Herbert wonders if America is going through a nervous breakdown. I wonder if the gay community is. I do know that our fractured, disinterested, distracted collective is neither doing enough to get better nor to make things better.

And yes, it’s been a constant game of win-lose-win-lose.

Taking a Toll

Despite our marriage equality wins this spring, despite our communal temper-tantrum that led to the Hate Crimes Bill making its way through Congress and the talk of repealing “Don’t Ask, Don’t Tell,” the gay community is too silent on matters that affect us just as much, if not more deeply, than those the rest of the country is confronting.

Take California. Less than one year after Prop 8 passed, less than four months after it was upheld by California’s Supreme Court, we can’t even get enough people to call Governor Schwarzenegger’s office to voice support for the proposed Harvey Milk Day bill. 100,000 people called – the majority reportedly in opposition to the bill.

Yes, there are bright spots. Grass-roots organizations and individuals are making a difference every day. My fellow gay writers and bloggers work long days, often with little or no compensation, to help move the ball forward. And we’re having some success.

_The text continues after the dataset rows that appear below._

bin49.mdl (vicru93/Community-scale-metabolic-modelling-in-AD): Cysteine and methionine metabolism
Organism: an organism or community that the file does not name
6 reactions and 4 genes.
The model file names no subsystems; reactions are grouped by the subsystem or pathway that their identifiers have in BiGG, VMH, KEGG or MetaCyc.

- Acetyl-CoA + L-Serine → CoA + O-Acetyl-L-serine in the cytosol. acetyl-CoA:L-serine O-acetyltransferase (EC 2.3.1.30), encoded by bin49.fa_assembly.RAST.CDS.50 and bin49.fa_assembly.RAST.CDS.50_mRNA.
- H2O + ATP + L-Methionine → Phosphate + PPi + S-Adenosyl-L-methionine + H+ in the cytosol. ATP:L-methionine S-adenosyltransferase (EC 2.5.1.6), encoded by bin49.fa_assembly.RAST.CDS.796_mRNA and bin49.fa_assembly.RAST.CDS.796.
- S-Adenosyl-L-methionine + H+ → CO2 + S-Adenosylmethioninamine in the cytosol. S-adenosyl-L-methionine carboxy-lyase [(5-deoxy-5-adenosyl)(3-aminopropyl)methylsulfonium-forming] (EC 4.1.1.50), no gene assigned.
- S-Adenosylmethioninamine + Putrescine → H+ + 5-Methylthioadenosine + Spermidine in the cytosol. S-Adenosylmethioninamine:putrescine 3-aminopropyltransferase (EC 2.5.1.16), no gene assigned.
- 5-Methylthioadenosine + H2O → Adenine + 5-Methylthio-D-ribose in the cytosol. Methylthioadenosine methylthioribohydrolase (EC 3.2.2.16, 3.2.2.9), no gene assigned.
- H2O + S-Adenosyl-homocysteine → Homocysteine + Adenosine in the cytosol. S-Adenosyl-L-homocysteine hydrolase (EC 3.3.1.1), no gene assigned.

But those in straight community, in the form of conservatives, gay marriage opponents, and the religious right, have enslaved us for far too long. And it’s taken its toll.

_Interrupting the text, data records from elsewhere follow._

Cardiolipin Biosynthesis CL(22:6(4Z,7Z,10Z,13Z,16Z,19Z)/16:0/20:5(5Z,8Z,11Z,14Z,17Z)/14:0) (SMP0684007)

Organism: Rattus norvegicus
Category: Metabolite Pathway / Metabolic

Summary:
Cardiolipin (CL) is an important component of the inner mitochondrial membrane where it constitutes about 20% of the total lipid composition. It is essential for the optimal function of numerous enzymes that are involved in mitochondrial energy metabolism (Wikipedia). Cardiolipin biosynthesis occurs mainly in the mitochondria, but there also exists an alternative synthesis route for CDP-diacylglycerol that takes place in the endoplasmic reticulum. This second route may supplement this pathway. All membrane-localized enzymes are coloured dark green in the image. First, dihydroxyacetone phosphate (or glycerone phosphate) from glycolysis is used by the cytosolic enzyme glycerol-3-phosphate dehydrogenase [NAD(+)] to synthesize sn-glycerol 3-phosphate. Second, the mitochondrial outer membrane enzyme glycerol-3-phosphate acyltransferase esterifies an acyl-group to the sn-1 position of sn-glycerol 3-phosphate to form 1-acyl-sn-glycerol 3-phosphate (lysophosphatidic acid or LPA). Third, the enzyme 1-acyl-sn-glycerol-3-phosphate acyltransferase converts LPA into phosphatidic acid (PA or 1,2-diacyl-sn-glycerol 3-phosphate) by esterifying an acyl-group to the sn-2 position of the glycerol backbone. PA is then transferred to the inner mitochondrial membrane to continue cardiolipin synthesis. Fourth, magnesium-dependent phosphatidate cytidylyltransferase catalyzes the conversion of PA into CDP-diacylglycerol. Fifth, CDP-diacylglycerol--glycerol-3-phosphate 3-phosphatidyltransferase synthesizes phosphatidylglycerophosphate (PGP). Sixth, phosphatidylglycerophosphatase and protein-tyrosine phosphatase dephosphorylates PGP to form phosphatidylglycerol (PG). Last, cardiolipin synthase catalyzes the synthesis of cardiolipin by transferring a phosphatidyl group from a second CDP-diacylglycerol to PG. It requires a divalent metal cation cofactor.

References:
PMID 15057822, PMID 22673903, PMID 15489334, PMID 15632090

Because most of us can’t get married, we’ve approached relationships differently. Our opponents like to say we have all the rights we need – and deserve. What they don’t talk about is the security they have that comes in the form of societal recognition. We know that the bond of marriage is not only a goal, but an aid to maintaining a relationship through troubled times. It’s a lot easier to walk away when there are no legal issues, common property, children, or even the reaction of family, friends, and neighbors to stop you.

Acting Like We Want It

And because we don’t have this responsibility, some of us often don’t act with the same level of responsibility that straights purport to have. Much to our detriment, and, dare I say, much to the secret delight of our foes, many in our community are still acting as teenagers, more interested in having fun and sex today than taking a healthy interest in achieving equality tomorrow.

David Phillips wrote me about this, saying,

“DADT is perhaps the best word to describe most male couples I’ve known.”

I refuse to believe that’s true across the board.

While there are a great many long-term same-sex relationships, many gay relationships aren’t necessarily long-lasting – not because we’re not capable or desirous of long-term relationships, but – in part -because society has not put the same focus on same-sex marriage that it has on “traditional” marriage. Remember, the Bush administration spent $300 million a year to promote “traditional” marriage.

And no, I’m not blaming our shortcomings on society.

“The fault, dear Brutus, is not in our stars,
But in ourselves, that we are underlings.”

So, as we move into the fall season, as we look to fight new battles for marriage equality, perhaps in New Jersey, and Pennsylvania, and as we move back to fight again for Maine and California, maybe we should pause for a moment and ask ourselves, does the majority of the gay community really want marriage equality? And if we do, are we going to start acting like it?